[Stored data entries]
#####

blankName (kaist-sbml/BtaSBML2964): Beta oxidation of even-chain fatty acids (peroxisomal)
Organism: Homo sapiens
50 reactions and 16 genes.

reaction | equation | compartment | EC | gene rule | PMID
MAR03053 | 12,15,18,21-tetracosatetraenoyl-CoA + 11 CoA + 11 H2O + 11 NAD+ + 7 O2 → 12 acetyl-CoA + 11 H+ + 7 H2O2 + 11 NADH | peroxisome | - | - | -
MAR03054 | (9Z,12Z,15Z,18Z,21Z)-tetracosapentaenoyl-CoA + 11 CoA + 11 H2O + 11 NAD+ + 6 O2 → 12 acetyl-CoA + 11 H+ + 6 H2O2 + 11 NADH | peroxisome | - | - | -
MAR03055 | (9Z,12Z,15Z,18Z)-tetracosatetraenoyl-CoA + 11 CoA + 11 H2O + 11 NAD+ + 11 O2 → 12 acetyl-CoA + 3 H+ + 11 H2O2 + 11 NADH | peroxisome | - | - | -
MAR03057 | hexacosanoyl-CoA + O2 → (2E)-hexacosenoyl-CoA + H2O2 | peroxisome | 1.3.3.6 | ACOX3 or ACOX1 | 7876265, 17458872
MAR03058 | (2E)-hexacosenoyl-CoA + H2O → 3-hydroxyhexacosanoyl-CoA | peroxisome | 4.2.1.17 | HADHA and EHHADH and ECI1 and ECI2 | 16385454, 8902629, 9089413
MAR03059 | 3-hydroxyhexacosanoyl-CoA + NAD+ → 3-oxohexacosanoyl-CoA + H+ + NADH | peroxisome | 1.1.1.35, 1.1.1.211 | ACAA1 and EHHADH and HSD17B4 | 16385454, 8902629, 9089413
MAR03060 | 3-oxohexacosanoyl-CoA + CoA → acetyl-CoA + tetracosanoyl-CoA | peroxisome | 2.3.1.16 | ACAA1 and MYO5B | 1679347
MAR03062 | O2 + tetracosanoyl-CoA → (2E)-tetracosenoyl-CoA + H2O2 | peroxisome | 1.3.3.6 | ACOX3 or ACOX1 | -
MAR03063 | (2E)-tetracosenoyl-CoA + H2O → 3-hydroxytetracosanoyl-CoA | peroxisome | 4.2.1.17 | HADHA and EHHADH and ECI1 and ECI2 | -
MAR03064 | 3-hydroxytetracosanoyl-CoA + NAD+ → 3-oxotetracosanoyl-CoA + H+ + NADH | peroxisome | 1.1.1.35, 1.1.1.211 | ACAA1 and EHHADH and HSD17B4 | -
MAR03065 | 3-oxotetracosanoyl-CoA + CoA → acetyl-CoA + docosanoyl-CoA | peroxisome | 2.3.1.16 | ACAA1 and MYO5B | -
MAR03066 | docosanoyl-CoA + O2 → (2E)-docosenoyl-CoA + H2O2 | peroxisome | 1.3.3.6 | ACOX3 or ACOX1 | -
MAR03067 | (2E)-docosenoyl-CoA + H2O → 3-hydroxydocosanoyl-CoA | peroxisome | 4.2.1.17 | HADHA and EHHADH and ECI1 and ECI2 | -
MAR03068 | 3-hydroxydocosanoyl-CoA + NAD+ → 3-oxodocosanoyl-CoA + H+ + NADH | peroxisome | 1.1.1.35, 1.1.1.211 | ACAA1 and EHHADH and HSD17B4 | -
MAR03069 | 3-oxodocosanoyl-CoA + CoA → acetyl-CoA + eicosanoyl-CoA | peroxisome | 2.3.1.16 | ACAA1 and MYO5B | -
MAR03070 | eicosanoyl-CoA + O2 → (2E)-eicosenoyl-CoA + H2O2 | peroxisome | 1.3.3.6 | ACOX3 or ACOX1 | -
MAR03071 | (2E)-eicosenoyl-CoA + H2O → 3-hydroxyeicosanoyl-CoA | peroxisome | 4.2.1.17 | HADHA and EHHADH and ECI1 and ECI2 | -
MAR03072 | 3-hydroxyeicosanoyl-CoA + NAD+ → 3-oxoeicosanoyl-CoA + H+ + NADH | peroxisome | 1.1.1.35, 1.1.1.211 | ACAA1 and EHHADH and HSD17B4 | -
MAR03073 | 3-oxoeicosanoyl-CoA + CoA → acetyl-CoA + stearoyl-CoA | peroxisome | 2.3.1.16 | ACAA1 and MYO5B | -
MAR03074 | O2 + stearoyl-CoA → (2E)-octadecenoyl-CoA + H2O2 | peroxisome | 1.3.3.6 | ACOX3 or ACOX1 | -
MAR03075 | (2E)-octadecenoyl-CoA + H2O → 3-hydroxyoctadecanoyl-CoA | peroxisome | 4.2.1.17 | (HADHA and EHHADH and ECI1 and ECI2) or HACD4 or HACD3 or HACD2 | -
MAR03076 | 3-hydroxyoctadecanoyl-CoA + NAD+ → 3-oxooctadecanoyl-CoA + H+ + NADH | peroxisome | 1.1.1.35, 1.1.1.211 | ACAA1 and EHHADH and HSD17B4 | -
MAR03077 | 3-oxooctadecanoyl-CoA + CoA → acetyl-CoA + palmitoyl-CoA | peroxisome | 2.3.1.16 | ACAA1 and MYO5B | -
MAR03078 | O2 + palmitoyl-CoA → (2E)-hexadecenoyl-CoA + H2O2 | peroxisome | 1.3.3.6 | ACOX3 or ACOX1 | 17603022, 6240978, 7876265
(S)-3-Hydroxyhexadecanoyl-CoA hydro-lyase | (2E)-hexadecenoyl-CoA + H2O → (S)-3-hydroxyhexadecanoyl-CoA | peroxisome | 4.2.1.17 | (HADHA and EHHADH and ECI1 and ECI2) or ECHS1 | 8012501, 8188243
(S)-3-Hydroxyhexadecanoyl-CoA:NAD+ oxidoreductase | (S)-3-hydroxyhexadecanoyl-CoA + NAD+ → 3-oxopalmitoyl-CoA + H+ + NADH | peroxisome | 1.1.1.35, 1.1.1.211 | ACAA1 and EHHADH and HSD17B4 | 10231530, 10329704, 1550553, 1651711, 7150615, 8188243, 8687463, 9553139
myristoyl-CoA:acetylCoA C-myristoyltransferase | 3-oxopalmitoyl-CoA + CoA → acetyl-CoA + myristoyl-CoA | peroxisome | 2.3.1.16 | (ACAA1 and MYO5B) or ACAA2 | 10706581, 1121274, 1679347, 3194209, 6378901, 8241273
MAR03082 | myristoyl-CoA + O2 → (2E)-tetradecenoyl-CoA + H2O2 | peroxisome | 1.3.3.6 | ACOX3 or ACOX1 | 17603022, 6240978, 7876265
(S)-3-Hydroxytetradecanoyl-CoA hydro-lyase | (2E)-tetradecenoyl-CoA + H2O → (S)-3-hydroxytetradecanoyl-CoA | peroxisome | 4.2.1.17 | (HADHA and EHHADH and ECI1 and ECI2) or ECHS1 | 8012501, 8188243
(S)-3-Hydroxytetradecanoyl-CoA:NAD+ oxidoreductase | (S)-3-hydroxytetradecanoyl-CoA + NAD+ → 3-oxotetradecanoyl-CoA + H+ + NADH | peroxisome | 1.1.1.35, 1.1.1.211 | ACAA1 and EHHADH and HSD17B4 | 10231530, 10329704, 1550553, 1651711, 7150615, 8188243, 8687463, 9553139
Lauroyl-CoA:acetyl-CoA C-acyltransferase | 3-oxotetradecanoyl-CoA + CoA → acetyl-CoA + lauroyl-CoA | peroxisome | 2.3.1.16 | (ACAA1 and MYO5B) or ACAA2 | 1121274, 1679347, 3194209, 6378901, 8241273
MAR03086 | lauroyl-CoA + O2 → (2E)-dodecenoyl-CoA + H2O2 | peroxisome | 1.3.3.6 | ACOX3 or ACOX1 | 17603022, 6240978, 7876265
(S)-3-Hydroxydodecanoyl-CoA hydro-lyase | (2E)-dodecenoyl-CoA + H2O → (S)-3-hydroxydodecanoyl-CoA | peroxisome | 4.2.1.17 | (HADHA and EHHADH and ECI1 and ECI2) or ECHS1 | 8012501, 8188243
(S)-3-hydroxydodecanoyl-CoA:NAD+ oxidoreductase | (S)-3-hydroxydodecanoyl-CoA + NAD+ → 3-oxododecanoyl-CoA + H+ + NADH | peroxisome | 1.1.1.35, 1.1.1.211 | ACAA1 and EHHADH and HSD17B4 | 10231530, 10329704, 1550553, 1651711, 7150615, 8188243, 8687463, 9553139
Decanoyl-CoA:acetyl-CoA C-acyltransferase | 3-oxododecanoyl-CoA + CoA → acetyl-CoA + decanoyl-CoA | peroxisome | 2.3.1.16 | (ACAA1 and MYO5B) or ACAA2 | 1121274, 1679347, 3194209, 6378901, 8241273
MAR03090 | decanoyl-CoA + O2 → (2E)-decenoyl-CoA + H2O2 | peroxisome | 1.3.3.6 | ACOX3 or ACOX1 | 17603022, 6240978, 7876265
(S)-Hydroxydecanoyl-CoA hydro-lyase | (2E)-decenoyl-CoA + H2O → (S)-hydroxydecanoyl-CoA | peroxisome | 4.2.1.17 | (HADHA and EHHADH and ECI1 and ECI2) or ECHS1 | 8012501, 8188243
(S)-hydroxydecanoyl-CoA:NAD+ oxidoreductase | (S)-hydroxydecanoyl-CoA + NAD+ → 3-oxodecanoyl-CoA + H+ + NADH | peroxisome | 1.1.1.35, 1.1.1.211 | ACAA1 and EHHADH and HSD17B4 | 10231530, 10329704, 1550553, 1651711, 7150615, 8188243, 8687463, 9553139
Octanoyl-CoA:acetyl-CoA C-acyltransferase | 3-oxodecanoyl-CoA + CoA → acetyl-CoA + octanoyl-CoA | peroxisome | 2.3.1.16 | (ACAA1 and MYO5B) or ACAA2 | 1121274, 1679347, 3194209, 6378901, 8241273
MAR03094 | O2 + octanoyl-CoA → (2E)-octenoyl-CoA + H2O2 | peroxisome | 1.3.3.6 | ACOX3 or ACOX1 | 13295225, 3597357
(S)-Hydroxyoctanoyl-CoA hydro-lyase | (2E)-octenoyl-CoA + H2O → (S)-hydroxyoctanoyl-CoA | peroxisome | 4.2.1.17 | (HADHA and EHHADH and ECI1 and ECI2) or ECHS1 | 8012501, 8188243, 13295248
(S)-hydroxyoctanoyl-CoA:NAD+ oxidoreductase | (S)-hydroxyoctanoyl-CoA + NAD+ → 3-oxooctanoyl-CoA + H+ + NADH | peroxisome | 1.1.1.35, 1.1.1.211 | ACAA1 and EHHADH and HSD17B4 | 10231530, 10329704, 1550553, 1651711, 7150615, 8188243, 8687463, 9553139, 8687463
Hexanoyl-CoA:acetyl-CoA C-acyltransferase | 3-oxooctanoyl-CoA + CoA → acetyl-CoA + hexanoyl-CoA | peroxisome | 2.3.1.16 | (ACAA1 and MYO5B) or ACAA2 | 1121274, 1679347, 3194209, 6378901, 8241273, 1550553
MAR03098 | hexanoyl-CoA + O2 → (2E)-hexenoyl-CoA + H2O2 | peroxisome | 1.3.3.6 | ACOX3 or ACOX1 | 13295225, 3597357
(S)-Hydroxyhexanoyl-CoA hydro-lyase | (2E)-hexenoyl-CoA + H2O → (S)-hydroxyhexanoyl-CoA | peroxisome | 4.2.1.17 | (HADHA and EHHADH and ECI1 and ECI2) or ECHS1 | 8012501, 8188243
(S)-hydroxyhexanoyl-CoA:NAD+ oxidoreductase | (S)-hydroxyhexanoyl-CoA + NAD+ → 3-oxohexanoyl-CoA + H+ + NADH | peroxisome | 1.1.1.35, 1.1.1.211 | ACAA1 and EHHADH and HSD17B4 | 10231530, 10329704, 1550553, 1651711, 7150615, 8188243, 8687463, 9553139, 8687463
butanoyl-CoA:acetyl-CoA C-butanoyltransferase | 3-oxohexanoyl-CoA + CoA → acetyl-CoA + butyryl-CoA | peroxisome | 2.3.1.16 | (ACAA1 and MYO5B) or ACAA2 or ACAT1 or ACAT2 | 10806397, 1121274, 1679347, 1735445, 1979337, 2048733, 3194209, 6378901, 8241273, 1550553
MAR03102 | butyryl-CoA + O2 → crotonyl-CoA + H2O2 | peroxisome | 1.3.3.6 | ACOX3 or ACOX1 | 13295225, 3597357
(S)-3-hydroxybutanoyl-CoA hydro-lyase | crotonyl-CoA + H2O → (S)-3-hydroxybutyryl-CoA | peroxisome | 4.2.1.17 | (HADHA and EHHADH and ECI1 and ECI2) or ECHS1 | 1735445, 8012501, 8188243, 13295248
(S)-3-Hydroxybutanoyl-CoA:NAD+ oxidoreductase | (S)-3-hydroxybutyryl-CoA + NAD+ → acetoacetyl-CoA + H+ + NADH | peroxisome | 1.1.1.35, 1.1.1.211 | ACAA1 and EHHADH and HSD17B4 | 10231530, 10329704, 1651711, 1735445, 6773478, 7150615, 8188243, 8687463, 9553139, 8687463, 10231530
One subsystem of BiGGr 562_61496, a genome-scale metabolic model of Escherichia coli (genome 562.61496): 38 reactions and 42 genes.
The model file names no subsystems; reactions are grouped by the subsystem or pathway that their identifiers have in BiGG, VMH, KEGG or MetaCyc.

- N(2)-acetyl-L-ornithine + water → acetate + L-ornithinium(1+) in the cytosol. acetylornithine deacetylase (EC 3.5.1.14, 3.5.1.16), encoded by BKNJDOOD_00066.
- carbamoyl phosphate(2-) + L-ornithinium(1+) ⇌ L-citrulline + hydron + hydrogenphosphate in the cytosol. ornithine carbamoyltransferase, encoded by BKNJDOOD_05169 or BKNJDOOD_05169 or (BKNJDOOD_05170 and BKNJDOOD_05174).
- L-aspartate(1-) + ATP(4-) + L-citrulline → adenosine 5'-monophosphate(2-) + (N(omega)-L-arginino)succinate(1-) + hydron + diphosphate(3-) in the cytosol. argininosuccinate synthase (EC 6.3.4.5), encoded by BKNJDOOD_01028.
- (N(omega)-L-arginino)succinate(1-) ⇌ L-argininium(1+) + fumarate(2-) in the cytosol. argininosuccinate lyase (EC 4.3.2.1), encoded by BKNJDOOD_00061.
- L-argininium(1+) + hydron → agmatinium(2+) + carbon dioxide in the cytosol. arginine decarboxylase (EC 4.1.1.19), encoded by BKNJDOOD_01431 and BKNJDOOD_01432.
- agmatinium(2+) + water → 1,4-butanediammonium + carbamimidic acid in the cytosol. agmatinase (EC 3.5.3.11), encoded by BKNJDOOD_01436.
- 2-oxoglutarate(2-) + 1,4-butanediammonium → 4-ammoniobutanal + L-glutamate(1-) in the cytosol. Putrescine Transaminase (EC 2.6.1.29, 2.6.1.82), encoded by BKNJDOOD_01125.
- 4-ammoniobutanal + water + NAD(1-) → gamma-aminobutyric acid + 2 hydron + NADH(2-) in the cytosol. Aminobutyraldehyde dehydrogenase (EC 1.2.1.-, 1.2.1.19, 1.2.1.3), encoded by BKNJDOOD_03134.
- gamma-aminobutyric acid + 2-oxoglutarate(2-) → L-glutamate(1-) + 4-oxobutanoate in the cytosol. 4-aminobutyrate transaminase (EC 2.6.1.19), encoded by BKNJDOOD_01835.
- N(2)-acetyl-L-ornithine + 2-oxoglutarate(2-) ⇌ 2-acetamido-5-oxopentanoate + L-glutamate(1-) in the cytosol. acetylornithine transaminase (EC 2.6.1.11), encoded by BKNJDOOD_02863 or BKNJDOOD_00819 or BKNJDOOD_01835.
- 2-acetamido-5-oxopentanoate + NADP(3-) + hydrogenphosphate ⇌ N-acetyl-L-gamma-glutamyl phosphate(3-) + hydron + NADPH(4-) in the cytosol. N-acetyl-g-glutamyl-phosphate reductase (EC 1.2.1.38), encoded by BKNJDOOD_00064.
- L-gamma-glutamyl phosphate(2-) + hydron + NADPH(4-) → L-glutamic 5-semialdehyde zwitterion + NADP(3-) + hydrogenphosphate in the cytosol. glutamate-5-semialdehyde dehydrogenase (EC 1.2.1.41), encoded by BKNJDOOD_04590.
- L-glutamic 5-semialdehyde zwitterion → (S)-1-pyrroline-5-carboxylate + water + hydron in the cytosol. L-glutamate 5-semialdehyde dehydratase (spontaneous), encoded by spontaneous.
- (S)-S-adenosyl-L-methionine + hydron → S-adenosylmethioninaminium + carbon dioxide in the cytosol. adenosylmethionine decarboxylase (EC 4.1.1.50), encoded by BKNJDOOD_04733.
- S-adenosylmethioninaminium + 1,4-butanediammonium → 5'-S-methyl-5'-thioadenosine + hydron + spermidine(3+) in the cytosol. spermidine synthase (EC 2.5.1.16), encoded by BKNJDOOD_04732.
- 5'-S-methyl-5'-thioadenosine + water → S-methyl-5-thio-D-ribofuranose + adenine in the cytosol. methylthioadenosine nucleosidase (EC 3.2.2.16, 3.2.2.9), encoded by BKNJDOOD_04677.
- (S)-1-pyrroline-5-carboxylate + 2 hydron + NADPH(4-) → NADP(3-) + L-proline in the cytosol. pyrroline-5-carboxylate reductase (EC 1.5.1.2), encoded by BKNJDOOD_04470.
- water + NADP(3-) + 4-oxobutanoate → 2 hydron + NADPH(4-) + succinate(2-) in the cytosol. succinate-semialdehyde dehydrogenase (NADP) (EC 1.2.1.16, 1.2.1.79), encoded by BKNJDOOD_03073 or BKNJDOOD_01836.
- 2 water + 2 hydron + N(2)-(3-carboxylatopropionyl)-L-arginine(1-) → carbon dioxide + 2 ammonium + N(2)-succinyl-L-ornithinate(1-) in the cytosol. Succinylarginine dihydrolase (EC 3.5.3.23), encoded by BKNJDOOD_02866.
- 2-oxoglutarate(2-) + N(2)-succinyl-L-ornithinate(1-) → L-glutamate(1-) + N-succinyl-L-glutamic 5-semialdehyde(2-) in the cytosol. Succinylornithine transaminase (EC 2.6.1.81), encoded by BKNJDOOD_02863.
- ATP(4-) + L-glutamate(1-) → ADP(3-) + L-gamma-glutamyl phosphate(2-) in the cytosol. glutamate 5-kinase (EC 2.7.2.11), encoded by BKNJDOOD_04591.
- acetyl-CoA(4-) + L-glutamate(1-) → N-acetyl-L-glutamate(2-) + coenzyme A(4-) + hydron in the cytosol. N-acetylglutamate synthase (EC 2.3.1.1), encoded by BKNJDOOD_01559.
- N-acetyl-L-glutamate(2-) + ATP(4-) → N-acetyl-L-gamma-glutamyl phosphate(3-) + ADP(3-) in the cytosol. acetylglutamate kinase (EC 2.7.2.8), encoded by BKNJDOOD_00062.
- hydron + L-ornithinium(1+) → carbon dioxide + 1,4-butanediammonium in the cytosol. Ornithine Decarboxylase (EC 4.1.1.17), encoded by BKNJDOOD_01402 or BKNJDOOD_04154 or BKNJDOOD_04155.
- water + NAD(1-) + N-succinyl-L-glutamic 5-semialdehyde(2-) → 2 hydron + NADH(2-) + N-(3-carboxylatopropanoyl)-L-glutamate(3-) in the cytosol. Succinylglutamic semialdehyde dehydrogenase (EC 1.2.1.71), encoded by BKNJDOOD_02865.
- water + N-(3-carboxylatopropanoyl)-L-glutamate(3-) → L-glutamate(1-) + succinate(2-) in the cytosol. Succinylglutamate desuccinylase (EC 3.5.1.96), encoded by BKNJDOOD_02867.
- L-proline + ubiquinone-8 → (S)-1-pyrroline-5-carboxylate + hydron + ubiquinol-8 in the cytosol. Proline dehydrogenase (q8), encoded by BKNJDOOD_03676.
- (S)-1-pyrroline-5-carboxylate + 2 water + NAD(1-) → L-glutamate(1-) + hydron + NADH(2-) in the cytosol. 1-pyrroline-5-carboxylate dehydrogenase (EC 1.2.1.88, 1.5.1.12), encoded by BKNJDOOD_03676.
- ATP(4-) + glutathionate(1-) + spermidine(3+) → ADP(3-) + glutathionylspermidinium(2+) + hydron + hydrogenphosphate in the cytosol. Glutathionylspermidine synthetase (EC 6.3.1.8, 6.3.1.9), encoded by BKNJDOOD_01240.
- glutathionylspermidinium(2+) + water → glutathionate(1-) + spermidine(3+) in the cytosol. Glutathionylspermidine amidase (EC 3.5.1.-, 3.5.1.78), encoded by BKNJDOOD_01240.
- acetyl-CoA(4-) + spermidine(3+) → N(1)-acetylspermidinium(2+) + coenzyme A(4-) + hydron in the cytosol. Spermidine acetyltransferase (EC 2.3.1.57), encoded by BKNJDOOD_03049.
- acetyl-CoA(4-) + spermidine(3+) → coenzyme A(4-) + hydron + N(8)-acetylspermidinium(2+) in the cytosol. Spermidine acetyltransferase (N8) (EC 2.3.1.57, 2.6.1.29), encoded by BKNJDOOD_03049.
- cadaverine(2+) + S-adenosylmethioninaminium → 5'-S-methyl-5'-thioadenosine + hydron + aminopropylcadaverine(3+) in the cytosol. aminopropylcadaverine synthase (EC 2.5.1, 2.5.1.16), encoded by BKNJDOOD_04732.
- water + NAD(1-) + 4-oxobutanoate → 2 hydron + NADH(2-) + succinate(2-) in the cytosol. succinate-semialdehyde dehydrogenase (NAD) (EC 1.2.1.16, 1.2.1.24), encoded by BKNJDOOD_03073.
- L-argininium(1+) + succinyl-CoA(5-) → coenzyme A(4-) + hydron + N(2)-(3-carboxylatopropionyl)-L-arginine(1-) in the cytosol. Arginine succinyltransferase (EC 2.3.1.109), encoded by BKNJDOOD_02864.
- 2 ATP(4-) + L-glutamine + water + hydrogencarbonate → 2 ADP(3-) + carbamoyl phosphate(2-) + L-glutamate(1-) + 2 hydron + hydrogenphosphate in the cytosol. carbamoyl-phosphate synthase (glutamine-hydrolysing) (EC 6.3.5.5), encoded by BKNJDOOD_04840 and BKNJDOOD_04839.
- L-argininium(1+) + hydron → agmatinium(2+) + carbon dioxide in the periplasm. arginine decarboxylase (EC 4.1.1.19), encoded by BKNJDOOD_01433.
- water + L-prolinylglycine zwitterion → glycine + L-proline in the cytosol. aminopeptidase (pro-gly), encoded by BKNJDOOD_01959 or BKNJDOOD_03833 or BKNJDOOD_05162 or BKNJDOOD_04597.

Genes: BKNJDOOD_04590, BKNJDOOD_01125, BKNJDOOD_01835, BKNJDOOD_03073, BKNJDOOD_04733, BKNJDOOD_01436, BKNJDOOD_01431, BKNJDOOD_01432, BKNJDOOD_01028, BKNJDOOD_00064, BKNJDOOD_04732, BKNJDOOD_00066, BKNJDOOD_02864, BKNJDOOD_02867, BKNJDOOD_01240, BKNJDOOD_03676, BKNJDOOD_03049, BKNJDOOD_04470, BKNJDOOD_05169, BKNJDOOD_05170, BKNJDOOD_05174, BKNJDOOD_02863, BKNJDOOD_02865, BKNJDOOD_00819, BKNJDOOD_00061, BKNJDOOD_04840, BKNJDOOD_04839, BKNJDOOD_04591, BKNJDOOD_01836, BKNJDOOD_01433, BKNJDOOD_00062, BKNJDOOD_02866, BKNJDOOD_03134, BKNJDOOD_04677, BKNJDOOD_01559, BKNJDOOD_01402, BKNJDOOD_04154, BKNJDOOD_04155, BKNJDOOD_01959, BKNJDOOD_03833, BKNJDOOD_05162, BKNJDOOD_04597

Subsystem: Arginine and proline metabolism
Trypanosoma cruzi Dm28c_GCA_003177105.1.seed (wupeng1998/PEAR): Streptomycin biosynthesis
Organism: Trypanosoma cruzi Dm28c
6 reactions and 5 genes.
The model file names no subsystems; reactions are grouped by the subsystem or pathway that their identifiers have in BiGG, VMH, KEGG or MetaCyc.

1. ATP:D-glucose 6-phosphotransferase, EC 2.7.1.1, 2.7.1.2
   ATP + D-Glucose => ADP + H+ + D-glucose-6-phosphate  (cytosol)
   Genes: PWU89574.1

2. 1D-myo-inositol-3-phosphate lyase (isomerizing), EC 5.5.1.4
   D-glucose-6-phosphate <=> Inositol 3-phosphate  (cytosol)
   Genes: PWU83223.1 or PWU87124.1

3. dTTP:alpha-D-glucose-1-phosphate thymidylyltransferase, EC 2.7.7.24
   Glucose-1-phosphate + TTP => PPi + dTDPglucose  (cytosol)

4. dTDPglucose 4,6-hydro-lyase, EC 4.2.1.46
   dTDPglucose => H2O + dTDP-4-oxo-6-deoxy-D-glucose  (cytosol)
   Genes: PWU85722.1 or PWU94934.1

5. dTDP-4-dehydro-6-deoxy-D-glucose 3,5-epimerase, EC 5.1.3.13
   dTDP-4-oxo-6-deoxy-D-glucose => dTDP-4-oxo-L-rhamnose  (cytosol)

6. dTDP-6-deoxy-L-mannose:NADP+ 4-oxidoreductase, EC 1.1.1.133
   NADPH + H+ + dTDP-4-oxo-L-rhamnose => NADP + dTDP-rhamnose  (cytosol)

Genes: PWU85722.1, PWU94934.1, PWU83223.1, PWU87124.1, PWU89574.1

#####

## What you have to do
Show me all lines in the records that contain "tetradecenoyl".

## Exercise result
MAR03082 | myristoyl-CoA + O2 → (2E)-tetradecenoyl-CoA + H2O2 | peroxisome | 1.3.3.6 | ACOX3 or ACOX1 | 17603022, 6240978, 7876265
(S)-3-Hydroxytetradecanoyl-CoA hydro-lyase | (2E)-tetradecenoyl-CoA + H2O → (S)-3-hydroxytetradecanoyl-CoA | peroxisome | 4.2.1.17 | (HADHA and EHHADH and ECI1 and ECI2) or ECHS1 | 8012501, 8188243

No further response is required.